Type stability with a vector of abstracts inside struct

Hi all, I appreciate any help in making the following code type stable:

abstract type Something{T} end
Base.eltype(:: Something{T}) where T = T

mutable struct OneThing{T} <: Something{T}
  α :: T
end


# HERE
mutable struct ManyThings{T} <: Something{T}
  L :: Vector{Something}
end

# OR HERE
function ManyThings(L :: Vector{<: Something})
  T = promote_type(eltype.(L)...)
  ManyThings{T}(L)
end

function test()
  A = OneThing(2.0)
  B = OneThing(3)
  S = ManyThings([A, B])
  @code_warntype ManyThings([A, B])
end

test()

output:

┌ Info: 
└   eltype(S) = Float64
Variables
  #self#::Type{ManyThings}
  L::Array{OneThing,1}
  T::Any

Body::ManyThings{_A} where _A
1 ─ %1 = Base.broadcasted(Main.eltype, L)::Base.Broadcast.Broadcasted{Base.Broadcast.DefaultArrayStyle{1},Nothing,typeof(eltype),Tuple{Array{OneThing,1}}}
│   %2 = Base.materialize(%1)::Any
│        (T = Core._apply(Main.promote_type, %2))
│   %4 = Core.apply_type(Main.ManyThings, T)::Type{ManyThings{_A}} where _A
│   %5 = (%4)(L)::ManyThings{_A} where _A
└──      return %5

Thanks in advance.

I am not sure what you want here: the L field of a ManyThings is not a concrete type, so how could the compiler infer more?
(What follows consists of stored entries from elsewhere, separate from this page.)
# INSM1 (INSM transcriptional repressor 1)

Organism: Homo sapiens
Source: ChEA3, Enrichr query co-occurrence library
Content: the 300 genes that most often appear with the factor in gene lists submitted for enrichment analysis

Co-occurring genes (297):
CACNA1A NEUROD1 SOX11 ASCL1 HES6 PKMYT1 CRMP1 LHFPL3 CHGA PCDH8 PAX6 NCOA3 PROX1 NPTX2 CXCR4 EGR1 CHGB ELAVL2 FZD9 SOX2 SYT13 BCL11A DLL1 DACH1 ONECUT2
MAFB TOX3 INA EBF1 ISL1 GNG4 PTPRN2 FOS ELAVL4 AURKB CDKN1C RTN1 SNAP25 SOX4 CHD6 GADD45G NEFM OLFM1 RUNX1T1 MEIS2 ZIC2 PTP4A3 CELF4 SCG2 LHX2
DUSP4 DCX EGR2 CELSR1 ELAVL3 VGF ST18 KIF5C STMN2 NPPC SGCG EBF3 DPYSL5 DPYSL2 MYCN MRTFA BHLHE40 LPAR1 POU4F1 POU3F2 ADRA2A MYB CADPS NR4A2 PCSK1
CAMK2B POU3F1 TUBB2B DLX2 CXCL10 CDKN1A CDK5R2 CPLX2 KIT CCND2 DPYSL3 DNER PXDN CXXC1 LGALSL CDH2 LRIG1 SOX9 PCSK2 NOL4 GAP43 ID4 PLPPR3 IGFBP5 JUN
ADCY1 NEFL KIF1A SSTR2 NNAT CELSR3 LEF1 DLL3 RGS16 ANK1 NR2F1 RPRM ZFHX3 SHISA2 MYC NR2F2 EGR3 GNAO1 CELF3 ESRRG GATA3 FOXA2 SYT1 NEUROG2 FOXA1
POLR2D HEY1 BMP2 SYT4 LRCH4 DLK1 KCNH2 EPHB1 NRN1 NRXN1 SYT7 NELL2 CACNA1B MIAT BCL11B SLIT3 GABRB3 CBLN1 LGALS12 SH3GL2 HOOK1 EN2 FXYD6 THBS1 SEZ6
BASP1 ID2 NTRK2 SMPD3 NCAM1 TAGLN3 BHLHE22 TOX CUX2 SMIM29 GBX2 PCDHA@ HOOK2 LMO1 CADM1 HHAT PLXNC1 INHBB ATF3 CDH4 SALL3 NEFH VCAN NFIB BRSK2
BDNF KLF4 ADGRV1 FOXC1 DDR2 KCNMA1 SRRM4 EYA2 GPM6A PLXNA2 LPL POU3F3 NFIA TRPM2 TAC1 ST8SIA2 PPM1E NRCAM NHLH1 CRABP1 KCTD12 CD200 BTG2 NRXN2 CAMK2N1
FGFR3 CHEK2 NPTX1 EOMES ZIC3 FOSB IGFBP3 SEMA6A BACH2 GAD1 TCF7L2 GAD2 CTNND2 SCN3A RHBDL3 PTPRN RGS2 SP8 CBFA2T3 CADPS2 SOX1 EFNA2 LOXL2 ID3 MN1
MAF TUBB3 BMP7 SPOCK2 MAPT ENC1 EPHA4 IRX2 ROBO1 SATB1 CYP1B1 ARL4C KCNC1 FOXD1 PHF21B NOL3 IGF2 MEIS1 CD24 RRM2 SERPINB8 SST SFRP2 CHD7 IGSF21
S100G UBA2 ROBO2 GFI1 IGFBPL1 CNTN2 FSCN1 GRIK3 SEZ6L OSER1 ENPP2 COL2A1 CD44 KCNJ3 TFAP2A CA2 TNC PROM1 ABTB3 DUSP6 DDC FOXG1 MAP1B TMEM163 MARCKSL1
IRS2 CACNA2D3 PNMA2 GSE1 PITX2 NHLH2 RIMBP2 SALL1 SNAP91 PRPH DUSP12 PDZRN3 SPOCK1 PRNP AUTS2 SCGN DCLK1 PCDHB16 RIMS2 EFNA5 PTPRU PLAGL1
Organism: Drosophila melanogaster
Source: FlyBase phenotype annotations (phenotypic class, or the anatomical structure affected)

Genes whose perturbation gives this phenotype (1):
- insc (inscuteable): insc<P8> PMID:7615665; insc<3> PMID:7615665

Phenotype: muscle cell of mesothoracic lateral longitudinal muscle 1
Any muscle cell (FBbt:00005074) that is part of some mesothoracic lateral longitudinal muscle 1 (FBbt:00058378).
Identifier: FBbt:00000547
Synonyms: mesothoracic pleural longitudinal muscle cell; T2 LL1 cell; T2 pl1 cell
Parent terms: is a muscle cell of lateral longitudinal muscle 1; is a mesothoracic longitudinal muscle cell; part of mesothoracic lateral longitudinal muscle 1
BUG22, AT3G15350, AT2G14510, ASL1, AT5G49320, ASG4, BBX14, AT2G44920, AT3G05500, LRL2, HB-7, RPT2, PUR4, NIP4;1, CYP79C1, dNK, PQL3, SZF1, BRI1, DAU2, CYP86A8, AT1G11800, AT3G45070, AT2G28625, AT2G03460,
ALB1, AT5G16375, AT1G35330, AT3G03626, MS1, MBD13, AT1G68500, AT1G70480, AT2G42040, ADS2, AT1G36980, AT2G21350, MRLK, AT3G30300, AT3G09500, MIR405a, ENODL1, AT1G30475, AT1G07985, IQD28, GAUT7, AT3G51760, PPOX, AT3G22490, AT5G61997,
AT3G62160, AT2G40745, AT3G53380, AT3G33055, UGT72E1, YLMG2, CER10, AT3G22410, PSB29, AT2G33220, AT5G06278, HA2, AT5G63180, AT1G54430, AT1G70780, HSC70-1, AT5G59330, AT4G06676, BHLH92, HB16, AT1G52710, PLAT3, F8H, AT3G12010, UGT71C5,
TUB7, WRI4, Phox2, SKIP16, STT3A, AT5G40810, AT3G51440, SAC9, AT5G35777, AT3G28420, RUXF, AT1G15810, HB17, AT5G57060, AT3G27450, AT3G10912, PAP3, PGR5, AT5G47690, TUA6, AT5G34500, AT4G33620, HIPP25, AT4G00300, AT1G06000,
AT1G77370, PDH-E1 BETA, AT5G10060, AT2G18540, PUP11, AT4G08490, RSZ22, AT5G25430, AT5G59020, AT2G29500, AT5G58840, OFP18, AT3G01311, CSY3, SPL14, AT1G18090, AT1G32740, AT5G36960, AT4G11730, AT2G33890, RDR6, AT1G26580, AT4G28088, AT1G33350, AT1G33170,
AT2G02160, AT4G08038, AT3G03680, ABCG43, SHI, AT1G25460, ADAP, AT5G07730, MEMB11, AT2G31130, GLYI8, ARPC3, AT1G22230, AT2G36030, AT3G03790, IAA30, MYB72, FBA2, AT4G19220, AT1G50140, AT4G21930, ILP1, AGO1, CSP41A, AZG1,
FRS8, AT1G49250, AT4G27510, scpl16, PUMP1, GAMMA-VPE, AT2G46535, CRLK1, AT4G21240, AT4G01671, AT1G05340, AT5G39580, SFH12, PKDM7D, AT3G62070, AT1G11010, AT3G03405, AT3G05620, NDB4, AT2G07070, CIPK5, AT3G27420, CYCP2;1, A/N-InvB, AT3G28350,
AT5G33406, CKS, AT1G23000, AT2G46170, AT5G64430, AT5G43520, AT5G48770, CUC3, EXPA9, AT5G07810, AT1G76360, AT1G57540, ADK, SGR9, AT2G22795, SCAB1, AT1G14580, AT3G51400, GRF6, HK5, AT1G14340, SAR1B, BGLU43, AT1G74150, AT1G55770,
RXF12, ALMT12, AT5G23930, AT1G15200, MKK9, AT4G01930, OCT5, AT5G01740, AT4G17940, LpxA, PPa4, SOBIR1, AT4G28085, AT5G14011, AGL44, AT1G26410, D6PKL1, AT2G03470, AT1G05840, AT1G54095, AT2G23755, PLDP2, AT1G09483, EDA6, AT5G21960,
AT4G22320, AT1G21490, PEI1, AT1G19530, AT4G30310, OSM34, AT5G56960, AT2G40004, AT1G48405, AT1G64385, AT1G04670, AT4G11911, AT3G50010, AT4G13615, AT4G12340, ERD15, AT1G24130, AT5G55550, TPPH, IBR3, AT5G14090, AT1G25510, AT5G25840, AT3G26530, AT2G23680,
NAC067, SAMC1, PHT1;9, AT4G12100, AT1G13230, BGAL10, KNAT4, RHA2A, PUM20, CYP707A1, AT1G70380, WRKY31, NGA1, DCL2, AT4G16650, AT1G15170, AT5G40340, MIR866, AT1G76610, AT3G04470, AT2G03080, NRPB6A, AT1G61480, AK-LYS1, AT2G17600,
AT3G53670, STE1, AT1G30580, AT5G25790, AT1G27050, AT5G45690, AT3G15290, CER3, TBL34, AT3G53270, AT5G57310, AT4G39060, AT1G70280, AT1G56130, AT1G20030, PRK3, HAG1, LGT9, AT1G22570, bZIP75, AT4G09432, SGB1, AT5G11000, PUB4, AT2G25697,
AT5G45220, AT5G03420, FEI1, AT5G33330, CER2, FDM1, AT1G30640, AT1G80230, AT5G18320, NAC047, ERD2, PSK4, AT3G11150, AT1G19170, AT5G19570, HAT2, CLPC1, AT4G22505, FMO GS-OX4, Hsp70b, OCT6, SPS3F, AT3G51180, AT2G14980, AT4G17810,
AT2G37478, HAE, AT4G03340, AT3G63220, UGT87A2, AT5G40450, RLT2, NGA3, CYP710A2, AT4G17690, AT1G48840, CMT2, AT5G24100, AT3G55780, AT4G32920, PEX3-1, AT1G17330, AT1G67530, FHL, AT2G18560, MAF3, AT5G53940, SUT2, AT2G38520, AT3G02315,
TCP24, AT5G43410, RABA4E, AT1G72780, AT1G01240, FAR5, AT3G47080, AT5G57785, AT3G58080, TOPP3, AT2G44940, AT5G50900, VHA-E3, AT1G26240, TCP9, AT5G47980, BLH2, AT1G28540, AT5G15750, CYP77B1, AT5G13770, AT2G40230, WRKY57, AT1G66890, AT5G38200,
AT5G16120, AT1G48570, AT5G03230, AT2G23870, AT5G66860, AT5G49850, PRMT3, AT1G31710, AT1G67360, AT3G63450, AT3G59850, AGL94, IAR1, AT5G37795, SOT18, AT4G36860, MYB94, UBQ10, AT5G10740, AT4G25980, AT5G58150, AT2G39670, LOH2, TIC, AT4G15460,
AT2G30766, KNAT7, ARF3, AT1G04890, AT1G77420, AT4G17420, AT5G18755, AT4G37700, AT4G15000, AT5G22090, MYB47, MYB85, AT1G10410, GAI, AT1G02110, CYCD1;1, SQE3, TPPE, NIMIN-2, AT1G07400, TAF14, UMAMIT43-psi, AT3G24130, APG12B, PDC2,
DSI-1VOC, AT2G19806, AT4G25260, AT4G14368, AT5G42825, EDA31, PYL7, PSB27, AT5G02420, AT1G65570, AT1G44820, AT5G47510, ZIP9, YSL6, CRK24, AT1G77520, TOPP7, PMD2, AT1G76220, KP1, AT2G38905, PP2CG1, MYB117, AT5G49700, SGT,
AT2G17070, MYB96, AT5G24210, AT1G29195, AT4G22592, AT2G15440, AT4G23103, TRM11, AT4G25250, AT4G04653, DIP2, AT1G07795, SPDS1, AT5G39473, AT5G28470, UGT73B5, AT4G33540, AT3G03590, CYP96A1, AT2G40680, AT3G09620, RTFL16, AT2G42005, CHAT, AT1G53790,
AT1G40104, AT1G64142, TSPO, AT2G42360, GR1, SD1-29, EMB269, AT1G77100, AT1G33290, AT5G53820, AT3G48185, AT1G47495, AT5G45580, ABA1, AT4G12680, CYP81D6, TRM33, CRF2, AT4G31115, AT5G15670, PRP1, MIR867, SEP3, SULTR1;1, AT5G02540,
AT5G66150, AT5G45740, AT5G50360, E12A11, VIM2, AT2G23400, AT5G54365, GH9B8, ALDH3H1, AT3G31023, AT1G31940, AT4G35200, AT1G03700, PRS, AT5G25240, AT2G25430, CYP81F3, AT1G64710, AT4G10050, UMAMIT31, COL3, AT1G21738, AT5G11620, RLP30, AT1G07220,
AT5G36920, AT2G28080, CPSF100, BTI2, SAUR36, AT1G67300, PPC2, AT1G01300, AT5G41170, AT2G47550, CYP86A7, AT5G44590, WRKY28, MOP10, AT2G38304, AT2G22241, AT2G36090, AT1G68620, AT5G42610, AT3G24518, CB5-D, AT5G14500, CSP3, PHT1;7, AT3G07830,
AT2G45610, HVA22A, AT5G12280, AT3G16180, VIM1, ZIP4, AT1G02391, AT3G11325, AT5G28295, AT4G29770, AT3G58193, PSB28, AT5G57730, AT1G29190, ROT4, AT5G07490, AT4G37510, XND1, AT5G47920, WRKY70, NDL2, AT3G42722, ILR2, DND1, AT5G63380,
BGAL17, VAMP712, KUP10, AT1G15890, AT2G27940, ATAF2, TET15, AT1G51990, AT1G52342, AT4G35850, AT1G11480, SD3, AT3G55640, AT5G49100, RKD5, AT4G39790, UCL1, JLO, DRIP2, ACR1, MEE12, SP1L4, AT1G08110, HB40, AT2G42350,
ETFALPHA, AT4G24140, LEP, 3BETAHSD/D1, BGAL8, ABCC3, EMF1, SLK2, AT2G41990, FAD6, HAI2, MAKR6, J8, AT4G01515, PP2-B5, AT5G54150, AT1G55260, PSF2, CHX12, GSTF6, AT1G35375, AO1, HA1, PDK, AT5G37160,
PD1, AT4G37240, AT1G01250, AT5G38037, SPI, AT5G22340, AT5G37210, AT4G21926, MYB56, AT5G64220, XTH8, AT3G55390, AT1G14910, MDA1, AT1G24657, PTAC4, J11, AT5G09560, HAC12, AT1G55980, AT5G41130, PAO2, AT1G62420, AT1G20180, AT4G26660,
ASG7, AT5G01280, AT1G35610, MEE3, AT4G28811, AAE3, AT3G51410, AT4G22730, ARA12, UGT78D1, AT4G23205, AT4G01245, AT1G09480, AT4G05049, AT2G21860, AT5G33399, AT3G19430, CAT6, AT3G20720, RE2, AT5G50175, JAZ3, AT5G57670, AT3G28216, AT1G33612,
XRN3, AT5G23890, AT2G32970, AT1G27330, CYP94D1, MYB99, BEL1, APY1, NAD-ME2, ANAC087, AT1G21560, RGP2, HAT14, AT1G54870, AT2G41250, TBL32, SDR2, AT5G01170, AT3G10510, PGAZAT, SCI1, LRL1, AT3G14360, AT4G15475, MIR823,
EIF3B-2, LPA3, BSL1, MYB78, AT3G60680, DPE1, AT5G65130, AT5G45500, TET12, AT2G20330, AT4G17310, RGA1, CKX5, AT1G72020, AT2G33847, LUP2, AT2G01130, AT2G26355, AT4G20820, FAS4, AT3G46540, XERO1, AT2G42420, CYP86A4, YLS2,
FAR7, AT2G46787, AT2G15320, AT3G13130, AT1G75050, NAC102, AT3G21215, AT1G19980, AT5G52055, AT3G26511, AT3G15310, AT3G57010, AT5G26286, AT4G34320, EXO70F1, HB28, AT1G51870, GDI, PDS1, AT1G03280, AT5G66330, AT1G63300, FPF1, GASA2, AT5G03660,
AT2G39210, AHA10, ABCC4, CYP709B2, AT5G40382, NDF5, bZIP44, AT3G26820, AT5G38096, AT5G41710, NIR1, Cpn60beta3, KRP6, NYC1, PHO2, PDF2, AT3G62970, AT5G51950, AT2G40350, AT5G48610, AT5G57950, BLOS2, AT5G43710, AT2G02830, AT1G37080,
FDM5, ECI1, GATA1, AT2G45910, AHG11, ENODL17, AT2G01580, SAG20, CHAL, AT2G30230, ECS1, AT3G59052, AT1G71970, BRL2, AT4G35130, AT1G30050, AT3G19330, CYP94C1, MYB11, RBOHA, CYP89A7, AT1G17360, AT1G25420, RLP31, AT3G07180,
AT3G45310, SAUR21, AT5G43560, LCR25, AKN2, CYP78A7, AT1G12130, PIRL9, AT4G06700, EXL4, AT1G77090, AT4G35170, CIB1, AT1G34160, AT4G12130, AT4G39985, AT4G30240, UBC18, AT1G73210, AT3G11420, AT1G77640, AT5G20740, AT4G23050, AT3G08885, PP2-B11,
AT1G21670, AT1G10400, AT1G78030, AT5G03980, AT5G18200, SDS, ACHT4, SOS5, EXGT-A3, AT1G27930, SHT, AT5G61890, CPC, TAR1, AT1G26771, AT4G02860, NHX1, AT2G47390, AT3G11490, MIPS3, CYP705A23, AT5G62710, ESP3, NFXL2, AT3G08810,
WNK1, ACS9, AT2G25460, SPT, CYP79B3, AT1G33760, AT4G02360, AT4G32760, NGA2, AT3G52550, AT1G61910, AT2G29605, AT3G59580, AT5G65650, TAAC, AT4G17350, MIOX1, FRO2, MYBL2, AT3G46350, HVA22D, GPX8, AT3G62988, AT4G36370, AT5G46170,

Also, note that eltype should be defined on types, not values.

Vector{Something} is not a concrete type, Vector{S} where S<:Something{T} would be. That would require the change of ManyThings parameters to ManyThings{T, S<:Something{T}}.
Another question: why is ManyThings mutable? Having a container as a single field sort of implies that you want to change the contents of said container, not re-bind L to something else.

Thanks for the replies.

@Tamas_Papp, my objective is to change ManyThings so that the compiler can infer more.
I changed eltype to eltype(:: Type{<: Something{T}}) = where T = T, is that the right way to do it?

@Vasily_Pisarev, there are two problems with Vector{S}: I can’t have S <: Something{T} because the element types are not the same (in the example, one is Float64, the other is Int). And if I only have S <: Something, then S is also not inferred. This is essentially the problem, I can’t have a concrete type for S, since promote_type(OneThing{Float64}, OneThing{Int}) = OneThing. Regarding mutable, it was a mistake on my part.

I got the following to be type stable, but I can’t extend it:

struct TwoThings{T,S,Q} <: Something{T}
  A :: S
  B :: Q
end

function TwoThings(A :: Something, B:: Something)
  T = promote_type(eltype(A), eltype(B))
  TwoThings{T,typeof(A),typeof(B)}(A, B)
end

Yes, that’s how you define eltype.

You may want something like

mutable struct ManyThings{T} <: Something{T}
    L::Vector{Something{T}} # note T
end

but it is hard to be sure from your problem description. Cf

https://docs.julialang.org/en/v1/manual/performance-tips/#Avoid-fields-with-abstract-type-1

You can define a custom promote and conversion rules like

Base.promote_rule(::Type{OneThing{T}}, ::Type{OneThing{S}}) where {T,S} = OneThing{promote_type(T, S)}

Base.convert(::Type{OneThing{T}}, x::OneThing{S}) where {T,S} = OneThing{T}(x.α)

Base.convert(::Type{OneThing{T}}, x::OneThing{T}) where T = x

if that suits your use case.
Of course, that would put OneThing(3.0) instead of the original OneThing(3) into ManyThings.
But once you put things into a container with an abstract element type, you lose the type stability, that’s inevitable.

Thanks, that makes sense. I think I’ll have to leave it type unstable, because my use case is a little more complicated (for instance, I have several other things <: Something{T}, and there is no clear way to promote them). If that slows down the code too much, I’ll take a second look.